All, however, did not spur northward: some spurred to Lincoln, some to Hull, some to Halifax, some to Wakefield, all reporting the utter rout of the Parliamentary army. The news reached Newark, whence the Royalists sent an express messenger to convey the glorious tidings to Oxford. Both at Oxford and at Banbury, Church bells were rung, bonfires were lighted, and fireworks were let off in honour of the great victory of Rupert and Newcastle over the combined armies of the Parliament and the Scotch. The splendid news made happy the heart of King Charles and set his anxious mind at rest.

Reports of the victory spread to London. Vicars, the Puritan author, wrote: “Yea, our sottish and bewitched mole-eyed malignants of London also, were so led along with a spirit of lying, like their father the devil, that they mightily boasted of this robber’s vain victory over us, the vanquishing of our whole three armies, the death and imprisonment of all our three most renowned and precious Generals”.[107]

[107] Jehovah Jireh.

The defeated Roundhead Generals fled for their lives. Manchester ran away, but repented and returned: Lord Leven never drew rein till he reached Leeds, twenty miles from the battle-field; and Lord Fairfax fled for refuge to Cawood Castle, where, finding neither food, fire nor candle, he philosophically got into bed. Indeed Principal Baillee wrote in a letter to a friend, dated 12 July, 1644: “All six generals took to their heels—this to you alone”.

But let us return to the battle-field and observe a few further details of the fight: for thus far we have only been concerned with the Royalist left wing and the Parliamentary right.

At the beginning of the battle, soon after seven in the evening, the left wing of the Roundheads charged the ditch, which was passable in their front. While Manchester’s infantry attacked that of Newcastle, Cromwell’s cavalry charged Rupert’s, Byron’s and the Irish horse. “And now,” wrote Manchester’s chaplain, “you might have seen the bravest sight in the world, for they moved down the hill like so many thick clouds, in brigades of 800, 1,000, 1,200 and 1,500 each.” “We came down the hill,” says Watson, who was with Cromwell’s cavalry, “in bravest order and with the greatest resolution that ever was seen.... In a moment we were passed the ditch and on to the moor upon equal terms with the enemy.” The Royalists abandoned four drakes in the ditch. Watson continues: “Our front division charged their front, Cromwell’s division of 300 horse, in which he himself was in person, charging the first division of Prince Rupert’s, of which himself was in person,[108] in which all were gallant men”.
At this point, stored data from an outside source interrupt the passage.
LUC7L
Homo sapiens, miEAA, miRTarBase mature

microRNAs (28):
hsa-miR-103a-3p, hsa-miR-3160-5p, hsa-miR-4695-5p, hsa-miR-8055, hsa-miR-6879-3p, hsa-miR-3135b, hsa-miR-4711-5p, hsa-miR-16-5p, hsa-miR-129-5p, hsa-miR-3612, hsa-miR-3655, hsa-miR-3664-3p, hsa-miR-4433a-3p, hsa-miR-107, hsa-miR-3652, hsa-miR-155-3p, hsa-miR-500b-3p, hsa-miR-578, hsa-miR-10b-3p, hsa-miR-3685, hsa-miR-4768-3p, hsa-miR-4430, hsa-miR-650, hsa-miR-5698, hsa-miR-122-5p,
hsa-miR-1827, hsa-miR-26b-5p, hsa-miR-504-3p
GO term: epithelial cell proliferation involved in prostatic bud elongation
Species: Macaca mulatta
Database: Gene Ontology annotations
Description: The multiplication of epithelial cells, contributing to the expansion of the primary prostatic bud.
Identifier: GO:0060517
Parent terms: is a epithelial cell proliferation involved in prostate gland development; part of primary prostatic bud elongation
Aspect: biological process
Evidence codes: ISS sequence or structural similarity

Genes annotated directly (1):
- SOX9 (SRY-box transcription factor 9): involved in, ISS
GO term: positive regulation of DNA-templated transcription
Species: Escherichia coli K-12
Database: Gene Ontology annotations
Description: Any process that activates or increases the frequency, rate or extent of cellular DNA-templated transcription.
Identifier: GO:0045893
Synonyms: positive regulation of cellular transcription, DNA-dependent; positive regulation of transcription, DNA-dependent; positive regulation of transcription, DNA-templated; up regulation of transcription, DNA-dependent; up-regulation of transcription, DNA-dependent; upregulation of transcription, DNA-dependent
Parent terms: is a regulation of DNA-templated transcription; is a positive regulation of RNA biosynthetic process
Regulates: positively regulates DNA-templated transcription
Child terms with annotated genes: positive regulation of transcription by RNA polymerase II (1); positive regulation of termination of DNA-templated transcription (10); positive regulation of DNA-templated transcription initiation (13)
Aspect: biological process
Evidence codes: EXP inferred from experiment; IBA biological aspect of ancestor; IDA direct assay; IEA electronic annotation; IEP expression pattern; IMP mutant phenotype; ISS sequence or structural similarity

Genes annotated directly (66):
- aaeR (DNA-binding transcriptional activator AaeR): acts upstream of or within, IMP PMID:15489430
- ada (DNA-binding transcriptional dual regulator/DNA repair protein Ada): involved in, IDA PMID:7937881
- adiY (DNA-binding transcriptional activator AdiY): acts upstream of or within, IDA PMID:8704970; ISS PMID:8704970
- allS (DNA-binding transcriptional activator AllS): acts upstream of or within, IDA PMID:12460564; IMP PMID:12460564
- alpA (DNA-binding transcriptional activator AlpA): acts upstream of or within, IMP PMID:7511582
- appY (DNA-binding transcriptional activator AppY): acts upstream of or within, IMP PMID:15225322; IDA PMID:8626281; IDA PMID:9079897
- arcA (DNA-binding transcriptional dual regulator ArcA): acts upstream of or within, IDA PMID:14711822; IDA PMID:2964639; ISS PMID:2984198
- argP (DNA-binding transcriptional dual regulator ArgP): acts upstream of or within, IDA PMID:10600368; ISS PMID:2034653
- asnC (DNA-binding transcriptional dual regulator AsnC): acts upstream of or within, IDA PMID:2864330; ISS PMID:2864330
- atoC (DNA-binding transcriptional activator/ornithine decarboxylase inhibitor AtoC): acts upstream of or within, IDA PMID:2883171; ISS PMID:8346225 | involved in, IBA
- bglJ (DNA-binding transcriptional regulator BglJ): involved in, IDA PMID:20952573; IDA PMID:8725214
- cadC (DNA-binding transcriptional activator CadC): acts upstream of or within, IMP PMID:1370290
- cdaR (DNA-binding transcriptional activator CdaR): involved in, IMP PMID:10762278; IBA
- cpxR (DNA-binding transcriptional dual regulator CpxR): acts upstream of or within, IDA PMID:15686558; IDA PMID:16077119; IDA PMID:7883164; IDA PMID:9159398 | involved in, IDA PMID:15743952
- creB (DNA-binding transcriptional regulator CreB): acts upstream of or within, IMP PMID:18375564 | involved in, IEA
- crp (DNA-binding transcriptional dual regulator CRP): acts upstream of or within, IDA PMID:15520470 | involved in, EXP PMID:15150239; IEA
- cspA (cold shock protein CspA): acts upstream of or within, IDA PMID:1961761
- cueR (DNA-binding transcriptional dual regulator CueR): acts upstream of or within, IMP PMID:11136469 | involved in, IEA; IBA
- dcuR (DNA-binding transcriptional activator DcuR): acts upstream of or within, IMP PMID:9765574
- dmlR (DNA-binding transcriptional regulator DmlR): involved in, IMP PMID:20233924; IEA
- feaR (DNA-binding transcriptional activator FeaR): acts upstream of or within, IDA PMID:8631685
- flhC (DNA-binding transcriptional dual regulator FlhC): involved in, IDA PMID:7961507; IEA
- flhD (DNA-binding transcriptional dual regulator FlhD): involved in, IDA PMID:7961507; IEA
- fnr (DNA-binding transcriptional dual regulator FNR): involved in, EXP PMID:16199562; IDA PMID:16199562; EXP PMID:18227264; IDA PMID:9696769
- ftsK (cell division DNA translocase FtsK): acts upstream of or within, IMP PMID:9294448
- fur (DNA-binding transcriptional dual regulator Fur): involved in, IDA PMID:20015147; IEP PMID:20015147
- gadX (DNA-binding transcriptional dual regulator GadX): acts upstream of or within, IMP PMID:11976288
- glrR (DNA-binding transcriptional activator GlrR): acts upstream of or within, IMP PMID:19843219 | involved in, IBA
- gntR (DNA-binding transcriptional repressor GntR): acts upstream of or within, IDA PMID:14593252
- hcaR (DNA-binding transcriptional dual regulator HcaR): acts upstream of or within, IDA PMID:11200225
- hprR (DNA-binding transcriptional dual regulator HprR): acts upstream of or within, IDA PMID:25568260; IEP PMID:25568260
- insH5 (IS5 transposase and trans-activator): acts upstream of or within, IMP PMID:1311089
- lrhA (DNA-binding transcriptional dual regulator LrhA): acts upstream of or within, IEP PMID:12123461
- marA (DNA-binding transcriptional dual regulator MarA): acts upstream of or within, IDA PMID:8522515
- modE (DNA-binding transcriptional dual regulator ModE): involved in, IDA PMID:9044285
- nac (DNA-binding transcriptional dual regulator Nac): acts upstream of or within, IDA PMID:11121068; IDA PMID:9495755
- nfeR (DNA-binding transcriptional repressor NfeR): acts upstream of or within, IDA PMID:24982304; IEP PMID:24982304
- norR (DNA-binding transcriptional dual regulator NorR): involved in, IBA; IEA
- ogrK (prophage P2 late control protein OgrK): acts upstream of or within, EXP PMID:1597424
- ompR (DNA-binding transcriptional dual regulator OmpR): acts upstream of or within, IDA PMID:2558046 | involved in, IEA
- pdeL (DNA-binding transcriptional regulator/c-di-GMP phosphodiesterase PdeL): acts upstream of or within, IMP PMID:26553851
- pdhR (DNA-binding transcriptional dual regulator PdhR): acts upstream of or within, IDA PMID:7783622; IDA PMID:8057842; IDA PMID:8262214; ISS PMID:2060763
- phoP (DNA-binding transcriptional dual regulator PhoP): involved in, EXP PMID:12813061
- prpR (DNA-binding transcriptional dual regulator PrpR): acts upstream of or within, IDA PMID:15805526 | involved in, IBA
- pspF (DNA-binding transcriptional dual regulator PspF): acts upstream of or within, IDA PMID:15485810; IEP PMID:15485810 | involved in, IBA
- rapA (RNA polymerase-binding ATPase and RNAP recycling factor): acts upstream of or within, IDA PMID:11751638
- rbsR (DNA-binding transcriptional dual regulator RbsR): acts upstream of or within, IEP PMID:23651393
- rcdA (DNA binding transcriptional dual regulator RcdA): acts upstream of or within, IMP PMID:23233451
- rclR (DNA-binding transcriptional activator RclR): acts upstream of or within, IEP PMID:24078635
- rcsA (DNA-binding transcriptional activator RcsA): involved in, IDA PMID:10702265
- rcsB (DNA-binding transcriptional activator RcsB): acts upstream of or within, IMP PMID:3888955 | involved in, IDA PMID:10702265; IDA PMID:11566985; IDA PMID:20952573
- rpoN (RNA polymerase sigma factor RpoN): involved in, IDA PMID:2867543
- rseP (intramembrane zinc metalloprotease RseP): acts upstream of or within, IDA PMID:12183368
- rtcR (DNA-binding transcriptional activator RtcR): acts upstream of or within, IDA PMID:9738023 | involved in, IBA
- rutR (DNA-binding transcriptional regulator RutR): acts upstream of or within, IDA PMID:17919280; IDA PMID:18515344 | involved in, IDA PMID:17919280
- sgrR (DNA-binding transcriptional dual regulator SgrR): acts upstream of or within, IMP PMID:15522088 | involved in, IEA
- slyA (DNA-binding transcriptional dual regulator SlyA): involved in, IDA PMID:17892462; IEA
- sspA (stringent starvation protein A): acts upstream of or within, IDA PMID:12791143
- sutR (DNA-binding transcriptional dual regulator SutR): acts upstream of or within, IDA PMID:25406449; IEP PMID:25406449
- tdcA (DNA-binding transcriptional activator TdcA): acts upstream of or within, IMP PMID:8413189
- tdcR (DNA-binding transcriptional activator TdcR): acts upstream of or within, IDA PMID:2573820
- ttdR (DNA-binding transcriptional activator Dan): involved in, IDA PMID:16804186; IMP PMID:16804186; IDA PMID:19661178; IEA
- xapR (DNA-binding transcriptional activator XapR): acts upstream of or within, IDA PMID:7559336; ISS PMID:2201776
- ydeO (DNA-binding transcriptional dual regulator YdeO): acts upstream of or within, IDA PMID:25375160
- yqhC (DNA-binding transcriptional activator YqhC): acts upstream of or within, IMP PMID:20543070
- zntR (DNA-binding transcriptional activator ZntR): acts upstream of or within, IDA PMID:10048032; ISS PMID:8063098 | involved in, IBA

Genes annotated directly: involved in, IEA (18):
iraM, rpoH, leuO, ybeF, bglG, rhaS, citR, rcdB, kdpE, yidZ, iraP, baeR, malT, lrp, iraD, sdiA, rhaR, fis

Genes annotated directly: involved in, IBA (11):
- dhaR (DNA-binding transcriptional dual regulator DhaR)
- fhlA (DNA-binding transcriptional activator FhlA)
- glnG (DNA-binding transcriptional dual regulator NtrC)
- hupA (DNA-binding protein HU-alpha)
- hupB (DNA-binding protein HU-beta)
- hyfR (DNA-binding transcriptional activator HyfR)
- ihfA (integration host factor subunit alpha)
- ihfB (integration host factor subunit beta)
- tyrR (DNA-binding transcriptional dual regulator TyrR)
- ygeV (putative sigma(54)-dependent transcriptional regulator YgeV)
- zraR (DNA-binding transcriptional activator ZraR)

Complexes and other annotated entities (5):
- bglJ-rcsB DNA-binding transcription factor complex: involved in, IDA PMID:20952573
- FlhDC transcription factor complex: involved in, IDA PMID:7961507
- modE transcription regulation complex: involved in, IDA PMID:9044285
- rcsAB DNA-binding transcription factor complex: involved in, IDA PMID:10702265
- rcsB DNA-binding transcription factor homodimer: involved in, IDA PMID:11566985

Further genes annotated to more specific terms (18):
- csgD (DNA-binding transcriptional dual regulator CsgD)
- nhaR (DNA-binding transcriptional activator NhaR)
- pyrL (pyrBI operon leader peptide)
- cecR (DNA-binding transcriptional dual regulator CecR)
- ilvL (ilvXGMEDA operon leader peptide)
- srmB (ATP-dependent RNA helicase SrmB)
- rplD (50S ribosomal subunit protein L4)
- speFL (leader peptide SpeFL)
- rhoL (rho operon leader peptide)
- argR (DNA-binding transcriptional dual regulator ArgR)
- tnaC (tnaAB operon leader peptide)
- thrL (thr operon leader peptide)
- lldR (DNA-binding transcriptional dual regulator LldR)
- mntR (DNA-binding transcriptional dual regulator MntR)
- decR (DNA-binding transcriptional activator DecR)
- cnu (H-NS- and StpA-binding protein)
- yhaJ (DNA-binding transcriptional activator YhaJ)
- mgtL (leader peptide MgtL)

[108] Some accounts, however, state that, instead of leading his own men, Rupert led Newcastle’s horse on the Royalist left.

Yet it was not all plain sailing for Cromwell and his cavalry. A sword-wound[109] on the neck obliged Cromwell to leave the field and receive surgical treatment in a house hard by, and the Royalist cavalry made a splendid resistance, repelling the Roundheads several times. As was the custom in those days, both sides galloped towards each other until they were within shot, when they pulled up and fired their carbines or pistols, and then charged with their swords. It is said that at the last charge on this occasion, the rival cavalry, after firing, threw their pistols at each others heads.

[109] Mark Trevor, who is said to have given the wound, was created Lord Dungannon, for his services in this war. But Whitelock says that the wound was made by a graze from a pistol bullet, “which some imagined to be by accident and want of care by some of his own men”. General Crawford supports this account of the wound. See Masères’s Tracts. The story of the sword-wound is in Leadman’s Battles Fought in Yorkshire, p. 138; a book giving a very elaborate account of the battle.

Carlyle describes the scene as “the most enormous hurly-burly of fire and smoke and steel flashings and death tumult, ever seen in those regions. We just get a glimpse of them joining battle in complete array and the next shows them scattered, broken, straggling across moor and field on both sides in utter bewilderment.” A spirited account, but somewhat misleading, for they fought long and hard before either side was scattered.